Gut microbiome atlas model msp_0376: Reactions with no subsystem (part 2 of 3)
Organism: [Bacteroides] pectinophilus (metagenomic species pangenome msp_0376)
525 reactions.

- CTP + 1,2-diisoheptadecanoyl-sn-glycerol 3-phosphate <=> PPi + CDP-1,2-diisoheptadecanoylglycerol in the cytosol. isoheptadecanoyl-phosphatidate cytidylyltransferase (EC 2.7.7.41), no gene assigned.
- Glycerol-3-phosphate + CDP-1,2-diisoheptadecanoylglycerol => CMP + Diisoheptadecanoylphosphatidylglycerophosphate in the cytosol. isoheptadecanoyl-CDPdiacylglycerol:sn-glycerol-3-phosphate 3-phosphatidyltransferase (EC 2.7.8.5), no gene assigned.
- H2O + Diisoheptadecanoylphosphatidylglycerophosphate => Phosphate + H+ + Diisoheptadecanoylphosphatidylglycerol in the cytosol. isoheptadecanoyl-Phosphatidylglycerophosphate phosphohydrolase (EC 3.1.3.27), no gene assigned.
- H2O + 1,2-diisoheptadecanoyl-sn-glycerol 3-phosphate => Phosphate + H+ + 1,2-Diisoheptadecanoyl-sn-glycerol in the cytosol. isoheptadecanoyl-phosphatidic acid phosphatase (EC 3.1.3.4), no gene assigned.
- ATP + 1,2-Diisoheptadecanoyl-sn-glycerol => ADP + 1,2-diisoheptadecanoyl-sn-glycerol 3-phosphate in the cytosol. isoheptadecanoyl-Diacylglycerol kinase (EC 2.7.1.107), no gene assigned.
- Glycerol-3-phosphate + fa12coa => CoA + 1-anteisoheptadecanoyl-sn-glycerol 3-phosphate in the cytosol. anteisoheptadecanoyl-glycerol-3-phosphate O-acyltransferase (EC 2.3.1.15), no gene assigned.
- fa12coa + 1-anteisoheptadecanoyl-sn-glycerol 3-phosphate => CoA + 1,2-dianteisoheptadecanoyl-sn-glycerol 3-phosphate in the cytosol. anteisoheptadecanoyl-1-acylglycerol-3-phosphate O-acyltransferase (EC 2.3.1.51), no gene assigned.
- CTP + 1,2-dianteisoheptadecanoyl-sn-glycerol 3-phosphate <=> PPi + CDP-1,2-dianteisoheptadecanoylglycerol in the cytosol. anteisoheptadecanoyl-phosphatidate cytidylyltransferase (EC 2.7.7.41), no gene assigned.
- Glycerol-3-phosphate + CDP-1,2-dianteisoheptadecanoylglycerol => CMP + Dianteisoheptadecanoylphosphatidylglycerophosphate in the cytosol. anteisoheptadecanoyl-CDPdiacylglycerol:sn-glycerol-3-phosphate 3-phosphatidyltransferase (EC 2.7.8.5), no gene assigned.
- H2O + Dianteisoheptadecanoylphosphatidylglycerophosphate => Phosphate + H+ + Dianteisoheptadecanoylphosphatidylglycerol in the cytosol. anteisoheptadecanoyl-Phosphatidylglycerophosphate phosphohydrolase (EC 3.1.3.27), no gene assigned.
- H2O + 1,2-dianteisoheptadecanoyl-sn-glycerol 3-phosphate => Phosphate + H+ + 1,2-Dianteisoheptadecanoyl-sn-glycerol in the cytosol. anteisoheptadecanoyl-phosphatidic acid phosphatase (EC 3.1.3.4), no gene assigned.
- ATP + 1,2-Dianteisoheptadecanoyl-sn-glycerol => ADP + 1,2-dianteisoheptadecanoyl-sn-glycerol 3-phosphate in the cytosol. anteisoheptadecanoyl-Diacylglycerol kinase (EC 2.7.1.107), no gene assigned.
- Glycerol-3-phosphate + fa1coa => CoA + 1-isotetradecanoyl-sn-glycerol 3-phosphate in the cytosol. isotetradecanoyl-glycerol-3-phosphate O-acyltransferase (EC 2.3.1.15), no gene assigned.
- fa1coa + 1-isotetradecanoyl-sn-glycerol 3-phosphate => CoA + 1,2-diisotetradecanoyl-sn-glycerol 3-phosphate in the cytosol. isotetradecanoyl-1-acylglycerol-3-phosphate O-acyltransferase (EC 2.3.1.51), no gene assigned.
- CTP + 1,2-diisotetradecanoyl-sn-glycerol 3-phosphate <=> PPi + CDP-1,2-diisotetradecanoylglycerol in the cytosol. isotetradecanoyl-phosphatidate cytidylyltransferase (EC 2.7.7.41), no gene assigned.
- Glycerol-3-phosphate + CDP-1,2-diisotetradecanoylglycerol => CMP + Diisotetradecanoylphosphatidylglycerophosphate in the cytosol. isotetradecanoyl-CDPdiacylglycerol:sn-glycerol-3-phosphate 3-phosphatidyltransferase (EC 2.7.8.5), no gene assigned.
- H2O + Diisotetradecanoylphosphatidylglycerophosphate => Phosphate + H+ + Diisotetradecanoylphosphatidylglycerol in the cytosol. isotetradecanoyl-Phosphatidylglycerophosphate phosphohydrolase (EC 3.1.3.27), no gene assigned.
- H2O + 1,2-diisotetradecanoyl-sn-glycerol 3-phosphate => Phosphate + H+ + 1,2-Diisotetradecanoyl-sn-glycerol in the cytosol. isotetradecanoyl-phosphatidic acid phosphatase (EC 3.1.3.4), no gene assigned.
- ATP + 1,2-Diisotetradecanoyl-sn-glycerol => ADP + 1,2-diisotetradecanoyl-sn-glycerol 3-phosphate in the cytosol. isotetradecanoyl-Diacylglycerol kinase (EC 2.7.1.107), no gene assigned.
- Glycerol-3-phosphate + fa3coa => CoA + 1-isopentadecanoyl-sn-glycerol 3-phosphate in the cytosol. isopentadecanoyl-glycerol-3-phosphate O-acyltransferase (EC 2.3.1.15), no gene assigned.
- fa3coa + 1-isopentadecanoyl-sn-glycerol 3-phosphate => CoA + 1,2-diisopentadecanoyl-sn-glycerol 3-phosphate in the cytosol. isopentadecanoyl-1-acylglycerol-3-phosphate O-acyltransferase (EC 2.3.1.51), no gene assigned.
- CTP + 1,2-diisopentadecanoyl-sn-glycerol 3-phosphate <=> PPi + CDP-1,2-diisopentadecanoylglycerol in the cytosol. isopentadecanoyl-phosphatidate cytidylyltransferase (EC 2.7.7.41), no gene assigned.
- Glycerol-3-phosphate + CDP-1,2-diisopentadecanoylglycerol => CMP + Diisopentadecanoylphosphatidylglycerophosphate in the cytosol. isopentadecanoyl-CDPdiacylglycerol:sn-glycerol-3-phosphate 3-phosphatidyltransferase (EC 2.7.8.5), no gene assigned.
- H2O + Diisopentadecanoylphosphatidylglycerophosphate => Phosphate + H+ + Diisopentadecanoylphosphatidylglycerol in the cytosol. isopentadecanoyl-Phosphatidylglycerophosphate phosphohydrolase (EC 3.1.3.27), no gene assigned.
- H2O + 1,2-diisopentadecanoyl-sn-glycerol 3-phosphate => Phosphate + H+ + 1,2-Diisopentadecanoyl-sn-glycerol in the cytosol. isopentadecanoyl-phosphatidic acid phosphatase (EC 3.1.3.4), no gene assigned.
- ATP + 1,2-Diisopentadecanoyl-sn-glycerol => ADP + 1,2-diisopentadecanoyl-sn-glycerol 3-phosphate in the cytosol. isopentadecanoyl-Diacylglycerol kinase (EC 2.7.1.107), no gene assigned.
- Glycerol-3-phosphate + fa4coa => CoA + 1-anteisopentadecanoyl-sn-glycerol 3-phosphate in the cytosol. anteisopentadecanoyl-glycerol-3-phosphate O-acyltransferase (EC 2.3.1.15), no gene assigned.
- fa4coa + 1-anteisopentadecanoyl-sn-glycerol 3-phosphate => CoA + 1,2-dianteisopentadecanoyl-sn-glycerol 3-phosphate in the cytosol. anteisopentadecanoyl-1-acylglycerol-3-phosphate O-acyltransferase (EC 2.3.1.51), no gene assigned.
- CTP + 1,2-dianteisopentadecanoyl-sn-glycerol 3-phosphate <=> PPi + CDP-1,2-dianteisopentadecanoylglycerol in the cytosol. anteisopentadecanoyl-phosphatidate cytidylyltransferase (EC 2.7.7.41), no gene assigned.
- Glycerol-3-phosphate + CDP-1,2-dianteisopentadecanoylglycerol => CMP + Dianteisopentadecanoylphosphatidylglycerophosphate in the cytosol. anteisopentadecanoyl-CDPdiacylglycerol:sn-glycerol-3-phosphate 3-phosphatidyltransferase (EC 2.7.8.5), no gene assigned.
- H2O + Dianteisopentadecanoylphosphatidylglycerophosphate => Phosphate + H+ + Dianteisopentadecanoylphosphatidylglycerol in the cytosol. anteisopentadecanoyl-Phosphatidylglycerophosphate phosphohydrolase (EC 3.1.3.27), no gene assigned.
- H2O + 1,2-dianteisopentadecanoyl-sn-glycerol 3-phosphate => Phosphate + H+ + 1,2-Dianteisopentadecanoyl-sn-glycerol in the cytosol. anteisopentadecanoyl-phosphatidic acid phosphatase (EC 3.1.3.4), no gene assigned.
- ATP + 1,2-Dianteisopentadecanoyl-sn-glycerol => ADP + 1,2-dianteisopentadecanoyl-sn-glycerol 3-phosphate in the cytosol. anteisopentadecanoyl-Diacylglycerol kinase (EC 2.7.1.107), no gene assigned.
- Glycerol-3-phosphate + fa6coa => CoA + 1-isohexadecanoyl-sn-glycerol 3-phosphate in the cytosol. isohexadecanoyl-glycerol-3-phosphate O-acyltransferase (EC 2.3.1.15), no gene assigned.
- fa6coa + 1-isohexadecanoyl-sn-glycerol 3-phosphate => CoA + 1,2-diisohexadecanoyl-sn-glycerol 3-phosphate in the cytosol. isohexadecanoyl-1-acylglycerol-3-phosphate O-acyltransferase (EC 2.3.1.51), no gene assigned.
- CTP + 1,2-diisohexadecanoyl-sn-glycerol 3-phosphate <=> PPi + CDP-1,2-diisohexadecanoylglycerol in the cytosol. isohexadecanoyl-phosphatidate cytidylyltransferase (EC 2.7.7.41), no gene assigned.
- Glycerol-3-phosphate + CDP-1,2-diisohexadecanoylglycerol => CMP + Diisohexadecanoylphosphatidylglycerophosphate in the cytosol. isohexadecanoyl-CDPdiacylglycerol:sn-glycerol-3-phosphate 3-phosphatidyltransferase (EC 2.7.8.5), no gene assigned.
- H2O + Diisohexadecanoylphosphatidylglycerophosphate => Phosphate + H+ + Diisohexadecanoylphosphatidylglycerol in the cytosol. isohexadecanoyl-Phosphatidylglycerophosphate phosphohydrolase (EC 3.1.3.27), no gene assigned.
- H2O + 1,2-diisohexadecanoyl-sn-glycerol 3-phosphate => Phosphate + H+ + 1,2-Diisohexadecanoyl-sn-glycerol in the cytosol. isohexadecanoyl-phosphatidic acid phosphatase (EC 3.1.3.4), no gene assigned.
- ATP + 1,2-Diisohexadecanoyl-sn-glycerol => ADP + 1,2-diisohexadecanoyl-sn-glycerol 3-phosphate in the cytosol. isohexadecanoyl-Diacylglycerol kinase (EC 2.7.1.107), no gene assigned.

****************************************

» Exercise objective: Restate, word for word and without additions, every line from the top of the listing above through the line that contains "- ATP + 1,2-Diisoheptadecanoyl-sn-glycerol".

» Output:
Gut microbiome atlas model msp_0376: Reactions with no subsystem (part 2 of 3)
Organism: [Bacteroides] pectinophilus (metagenomic species pangenome msp_0376)
525 reactions.

- CTP + 1,2-diisoheptadecanoyl-sn-glycerol 3-phosphate <=> PPi + CDP-1,2-diisoheptadecanoylglycerol in the cytosol. isoheptadecanoyl-phosphatidate cytidylyltransferase (EC 2.7.7.41), no gene assigned.
- Glycerol-3-phosphate + CDP-1,2-diisoheptadecanoylglycerol => CMP + Diisoheptadecanoylphosphatidylglycerophosphate in the cytosol. isoheptadecanoyl-CDPdiacylglycerol:sn-glycerol-3-phosphate 3-phosphatidyltransferase (EC 2.7.8.5), no gene assigned.
- H2O + Diisoheptadecanoylphosphatidylglycerophosphate => Phosphate + H+ + Diisoheptadecanoylphosphatidylglycerol in the cytosol. isoheptadecanoyl-Phosphatidylglycerophosphate phosphohydrolase (EC 3.1.3.27), no gene assigned.
- H2O + 1,2-diisoheptadecanoyl-sn-glycerol 3-phosphate => Phosphate + H+ + 1,2-Diisoheptadecanoyl-sn-glycerol in the cytosol. isoheptadecanoyl-phosphatidic acid phosphatase (EC 3.1.3.4), no gene assigned.
- ATP + 1,2-Diisoheptadecanoyl-sn-glycerol => ADP + 1,2-diisoheptadecanoyl-sn-glycerol 3-phosphate in the cytosol. isoheptadecanoyl-Diacylglycerol kinase (EC 2.7.1.107), no gene assigned.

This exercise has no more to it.